Our trip was one great adventure after another, and we have hundreds of photos to show for it. Tonight I am wrangling with the computer to format, save and name the photos. I just know there has to be an easier way!

Tuesday, January 03, 2006

If we had a pet, it would know we are going somewhere

Tomorrow we are heading to the Olympic city of Beijing. We hope to claim a good spot to watch the marathoners come by in 2008, so we're taking the tent, sleeping bags, Whisperlite stove, and enough dehydrated mushrooms to last 946 days.

Okay, lame joke. Sorry.

We’ll only be there for a few days before we head down to the Yunnan Province with all of the above items (excl. the mushrooms which I am well and truly sick of) for some trekking.

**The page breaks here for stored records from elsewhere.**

# translation initiation factor binding

Organism: Schizosaccharomyces pombe
Source: Gene Ontology annotations
Aspect: molecular function
Evidence codes: IBA biological aspect of ancestor; IEA electronic annotation

Binding to a translation initiation factor, any polypeptide factor involved in the initiation of ribosome-mediated translation.

Genes annotated directly (7):
- tif306 (translation initiation factor eIF3f): enables, IEA; IBA
- rpb4 (DNA-directed RNA polymerase II subunit Rpb4): enables, IBA
- tif212 (translation initiation factor eIF2 beta subunit tif212): enables, IBA
- tif303 (translation initiation factor eIF3 core subunit c): enables, IEA
- tif302 (translation initiation factor eIF3 core subunit b): enables, IEA
- gle1 (nucleoporin Gle1): enables, IBA
- tif225 (translation initiation factor eIF2B epsilon subunit tif225): enables, IEA; IBA

Further genes annotated to more specific terms (2):
- tif5 (translation initiation factor Tif5)
- eap1 (eIF4E-associated protein Eap1)

Identifier: GO:0031369
Parent terms: is a protein binding
Child terms with annotated genes: eukaryotic initiation factor 4E binding (1); eukaryotic initiation factor eIF2 binding (1)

Josh began planning the details of this trip a week after we arrived in China. To go this long without backpacking has made him a little CRAZY. This morning he was dizzy with excitement as he pulled out his gear. He slid from room to room in his socks looking for flashlights and Ziplocs, making lists, announcing that he had “just had a thought”. I could hear him laughing and talking to himself in the other room while he folded, stuffed and rolled.
He does have some really impressive gear. The compression sacks are my favorite; I have eaten burritos bigger than the current dimensions of his sleeping bag.

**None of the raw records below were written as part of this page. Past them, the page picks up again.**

Organism: Homo sapiens
Source: DGIdb

Targets (5):
- CYP2C19 (cytochrome P450 family 2 subfamily C member 19): DTC
- CYP2D6 (cytochrome P450 family 2 subfamily D member 6 (gene/pseudogene)): DTC
- DRD2 (dopamine receptor D2): inhibitor; GuideToPharmacology
- DRD3 (dopamine receptor D3): inhibitor; GuideToPharmacology
- HTR1A (5-hydroxytryptamine receptor 1A): inhibitor; GuideToPharmacology

Compound: RACLOPRIDE
WSB2 DYNLL1 SRSF9 B3GNT4 ENSG00000280138 SBNO1 SBNO1-AS1 MIR8072 ENSG00000280311 LINC02343 SUGT1P3 ENSG00000229473 WBP4 CAB39L EBPL WDFY2 DHRS12 ENSG00000231856 ENSG00000279754 ENSG00000234267 LIG4 ABHD13 GRTP1 PIP4P1 PNP
CHD8 TRAJ39 TRAJ38 ABHD4 AC243965.2 ACIN1 EFS EMC9 GMPR2 NEDD8 NEDD8-MDP1 TGM1 NFATC4 NFKBIA BRMS1L AL162311.3 ENSG00000258690 FOXA1 RPL36AL MGAT2 ENSG00000214900 L2HGDH DMAC2L MAP4K5 ATL1
STYX GMFB DAAM1 PRKCH WDR89 SIPA1L1-AS1 DCAF4 MIDEAS NPC2 ISCA2 BATF STON2 PTPN21 GOLGA5 MIR345 PPP2R5C ENSG00000259088 WDR20 AL132712.1 MIR203A MIR203B IGHV4-80 FMN1 BMF ENSG00000279537
CHST14 AC020661.4 EXD1 CHP1 PLA2G4B EHD4 PLA2G4E-AS1 PLA2G4F SLC28A2-AS1 AC051619.11 SLC30A4 ENSG00000179362 RPL32P30 AC007950.2 RNU5B-1 SNAPC5 MIR4512 AAGAB IQCH AC027237.4 THSD4 MYO9A-AS1 PKM CSK MIR4513
ULK3 ENSG00000259562 CTSH RASGRF1 ABHD17C ENSG00000291212 KLHL25 MIR548AP MIR9-3HG MESP1 ENSG00000259441 FURIN FAM174B AC106028.2 AC106028.4 ENSG00000289200 METTL26 ENSG00000278987 NUBP2 SPSB3 PRSS27 LOC100128770 LOC105371062 AC027277.2 MIR365A
IQCK LYRM1 DNAH3 ABCA15P ENSG00000283421 RABEP2 ENSG00000260899 TMEM265 AC009088.3 DNAJA2 DNAJA2-DT PHKB ITFG1 MPHOSPH10P1 ENSG00000261804 AKTIP ADGRG1 THAP11 MIR6773 NQO1 NQO1-DT LOC102723786 CMTR2 ENSG00000279591 CFDP1
AC009163.7 MEAK7 ENSG00000260443 ENSG00000200084 RAP1GAP2-AS1 CHRNE ZNF232 ZNF232-AS1 NUP88 RPAIN LOC105371509 DLG4 ACADVL KCTD11 NLGN2 TMEM256 ENSG00000262481 KDM6B CHD3 RNF222 MYH10 GLP2R ELAC2 AC005863.1 ENSG00000251537
AC005324.5 ENSG00000225442 AC055811.1 DRG2 SHMT1 LOC124903956 SNORD4B SNORD42A AC010761.4 CPD AC004223.4 SLFN11 ORMDL3 ENSG00000278954 JUP DCAKD PLCD3 ACBD4 TBKBP1 PRR15L AC091180.5 AC027801.1 EPN3 DGKE RNU7-134P
CUEDC1 AC015813.4 CYB561 STRADA SMARCD2 ERN1 ENSG00000289957 CEP112 AC006947.1 ENSG00000279361 ENSG00000267472 MIR635 ABCA5 ENSG00000227036 NUP85 SMIM5 EVPL SRP68 EXOC7 AC021683.5 TMC6 LINC01978 CARD14 NPTX1 ENSG00000290024
AC129510.1 THOC1 ENSG00000263884 MYL12B MYL12-AS1 TGIF1 NDUFV2-AS1 RALBP1 TRAPPC8 AC009831.1 ENSG00000280365 FECH ATP8B1 CDH7 AC009704.3 PLPP2 BSG ENSG00000267751 DAZAP1 REEP6 ADAT3 SCAMP4 AC016586.1 STAP2 AC104521.1
DPP9 RFX2 ACER1 GPR108 TRIP10 ZNF266 ENSG00000287275 ZNF562 SLC44A2 ENSG00000267174 CCDC159 ZNF823 ZNF440 ZNF700 ENSG00000267179 ZNF433-AS1 ZNF433 ZNF20 ZNF44 ZNF563 MIR5684 ENSG00000267598 DNAJB1 PGLYRP2 NR2F6
ZNF682 ZNF730 AC074135.1 RPSA2 ZNF567 ENSG00000225975 ZNF790 ZNF345 ENSG00000291239 ZNF420 AC010632.1 ECH1 PAF1 MED29 MIR4530 EID2 ZNF780A AC005614.1 ENSG00000269749 ENSG00000213904 CEACAM19 AC092306.1 NKPD1 PPP1R13L AP2S1
RN7SL322P SULT2B1 FUT1 TRPM4 VSIG10L ZNF28 ZNF468 ENSG00000270347 ZNF274 RNF225 ENSG00000225642 GRHL1 LOC105373422 PUM2 ATAD2B UBXN2A CENPO PTRHD1 ENSG00000286707 GTF3C2 GTF3C2-AS2 FOSL2-AS1 EHD3 ENSG00000119812 AC016995.1
ENSG00000228481 VRK2 AC068193.1 LINC02579 PPP3R1 PPP3R1-AS1 MCEE MPHOSPH10 MTHFD2 MRPL53 TACR1-AS1 ENSG00000200890 RNU2-63P LOC105374852 ANKRD36BP2 PROM2 ANKRD33BP1 LINC03052 ENSG00000291126 ASTL UNC50 COA5 AC018690.1 PDCL3 MALL
ENSG00000236307 IL36RN IL1RN AC104653.2 KIF5C ENSG00000228236 KRT18P46 SLC4A10 RPL5P7 NFE2L2 AC079305.1 GULP1 COQ10B HSPD1 MOB4 FZD7 IDH1 IKZF2 LOC93463 RAB17 RAB17-DT ENSG00000219159 PCNA FERMT1 PLCB4
SPTLC3 KIF16B OVOL2 NXT1 GZF1 ID1 ENSG00000289875 TRPC4AP GDF5 CEP250 MIR1289-1 RNU6-937P EPB41L1 DLGAP4 RPN2 AL021578.1 EYA2 CEBPB-AS1 PELATON AURKA CSTF1 TFAP2C FAM217B PPP1R3D RBBP8NL
LOC105372710 PPDPF ENSG00000268858 SAMD10 HSPA13 ASMER1 MIR99AHG C21orf91 ADAMTS1 CLDN8 ENSG00000237138 URB1 ENSG00000256073 EVA1C CBR3-AS1 FAM3B ENSG00000289322 ADARB1 SSR4P1 COL18A1 C21orf58 PCNT ENSG00000231004 LINC01634 PEX26
AC016027.1 ENSG00000288683 COMT MIR4761 PPM1F LOC100533679 XBP1 Z93930.2 NIPSNAP1 ENSG00000248751 LIMK2 PIK3IP1 ENSG00000228839 PISD MYH9 H1-0 SUN2 LOC124905119 L3MBTL2 PIM3 ENSG00000227110 THUMPD3-AS1 SETD5 RPUSD3 GHRLOS
RAF1 ENSG00000290072 TMEM40 IQSEC1 ENSG00000213871 SLC4A7 CMTM6 UBP1 ZNF35 CCDC12 TREX1 QARS1 MON1A AC096920.1 ABHD14B ABHD14A-ACY1 ABHD14A ENSG00000272762 ENSG00000280003 IL17RD ENSG00000174840 AC092418.2 MAGI1-IT1 SLC25A26 FRMD4B
CGGBP1 ZNF654 STX19 RIOX2 DCBLD2 NFKBIZ CBLB ENSG00000288848 GRAMD1C ZBTB20 AC026341.1 ENSG00000288896 ZXDC H1-10 ENSG00000206417 ATP2C1 ACP3 SRPRB MSL2 PLS1 AC108751.4 RNF13 ENSG00000241143 ENSG00000244541 ENSG00000289885
RAP2B AC117394.2 TIPARP LINC00886 RNA5SP146 AC092944.1 IQCJ-SCHIP1 AC092943.2 RPL22L1 NCEH1 AC108667.2 NAALADL2 MFN1 MCCC1 ENSG00000272721 EIF2B5 ALG3 EEF1AKMT4 EEF1AKMT4-ECE2 EIF4G1 POLR2H VPS8 DNAJB11 TBCCD1 AC112907.3
SNORD2 RFC4 ADIPOQ LPP GMNC LINC02028 ENSG00000224614 LINC00885 ENSG00000289219 DLG1 PCGF3-AS1 ADD1 AL121750.1 PPP2R2C ENSG00000245468 CLNK RBPJ PGM2 ENSG00000205794 RBM47 LIMCH1 AC108050.1 ENSG00000283156 ENSG00000290817 SRP72
ENSG00000289393 TMPRSS11F NAAA HIGD1AP13 RASGEF1B ENOPH1 HNRNPDL SEC31A THAP9 THAP9-AS1 LIN54 CDS1 C4orf36 AC004053.1 TBCK AIMP1 GAR1 GAR1-DT AP1AR ENSG00000260526 TRAM1L1 USP53 ENSG00000178636 ARLN PGRMC2
SCLT1 C4orf33 SCOC ENSG00000196951 ARHGAP10 MIR4799 GUCY1A1 GASK1B-AS1 CLCN3 HMGB2 ENSG00000288728 ACSL1 NDUFS6 MRPL36 IRX4 ENSG00000249116 SKP2 LMBRD2 PDE4D PART1 ENSG00000273701 ENSG00000275634 ELOVL7 IPO11 RGS7BP
AC093523.1 HMGCR AC008897.2 LOC124901013 CETN3 CETN3-AS1 ARRDC3 ENSG00000249947 REEP5 GRAMD2B MARCHF3 AFF4 AFF4-DT CATSPER3 CDC25C SNORD63 SNORA74D ENSG00000249215 CYSTM1 LINC01844 SH3TC2 SH3TC2-DT GRPEL2 ENSG00000285736 ENSG00000254333
ATOX1 LARP1 GRK6 TRIM41 MIR4638 RACK1 SNORD95 AL138831.2 ENSG00000288904 SLC35B3 ENSG00000285219 TFAP2A ENSG00000234261 RNF144B AL022726.1 BOLA2P3 TDP2 ACOT13 TRIM38 DEF6 PPARD TEAD3 NFYA MRPS10 PLA2G7
CRISP3 DST RIMS1 CDC50A TMEM30A-DT TTK ME1 MICAL1 TRAF3IP2 AL050331.2 PKIB TPD52L1 ENSG00000216519 PERP HEBP2 ENSG00000215878 NHSL1 HIVEP2 ENSG00000232618 ENSG00000229017 STXBP5-AS1 STXBP5 LATS1 LOC645967 ARID1B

We will be high in the mountains thick in the jungles of S. China--a stone's throw from Vietnam and Laos--for more than 20 days.
Link to a map: http://www.warriortours.com/images/map/chinamap.gif

Until then...I bid you zai jian!

Ping-Pong Skills Unleashed

Every once in a while, Josh convinces me to play ping-pong in the gym with him. (I’d like to mention that surrounding the two ping-pong tables are several large glossy posters from the 80’s of men and women clad in bright aerobics outfits, sweat bands and heavy make-up (a little extraneous detail to set the scene)).
Josh is much better than me; I ping the ball too high enabling him to slam it back down on my side so fast I can’t even see it go by. I only hear it bounce off the table and then turn around to retrieve it. So, it’s really more a game of fetch. Sometimes I try to engage him in conversation, but his responses are pretty limited: “Uh huh”, “really?” , “mm hmmm..”.
He squats way down, bites his bottom lip and mercilessly defeats me. Really the only reason I ever have points at the end of a match is if he gets “too greedy” and tries to smack the ball so hard that it misses the table completely.

That was then.

Tonight, something deep inside me shifted. (If you have ever played ping-pong against me before, I am going to ask you to ignore that memory in order to truly picture what I am about to describe). I stepped back and bent my knees until my eyes were in line with the table. And then it began... I smashed and cracked the ball wide and low---exacting it off edges, tapping it so lightly that it barely cleared the net. Josh didn’t know whether to laugh or cry, the competition was so stiff. At one point, his whole upper body flailed onto the table for a save. We impaled ourselves on corners, cursed out loud, and slapped our paddles so hard that it stung!

First match: 21-19 to Josh

Second match: 21-18 to Betsy (marking the first time I have ever beat anyone in ping-pong, including both my grandparents)

But then, something in the air changed. Literally. I don’t know if it was the flourescent lights or some kind of mold, but I began to sneeze uncontrollably. I could barely keep my eyes open. It turned into a ping-ponger's nightmare!

Third Match 21-14 to Josh (ouch)

I convinced Josh to play one more match to prove that the first two matches were not a fluke, that it was the sneezing that got me! The sneezing by gosh!! He agreed.

Fourth match 21-11 to Josh

Being a good sportsman, I nodded and accepted that my moments of ping-pong excellence were short lived...now faded into the past like sweat bands and leg warmers.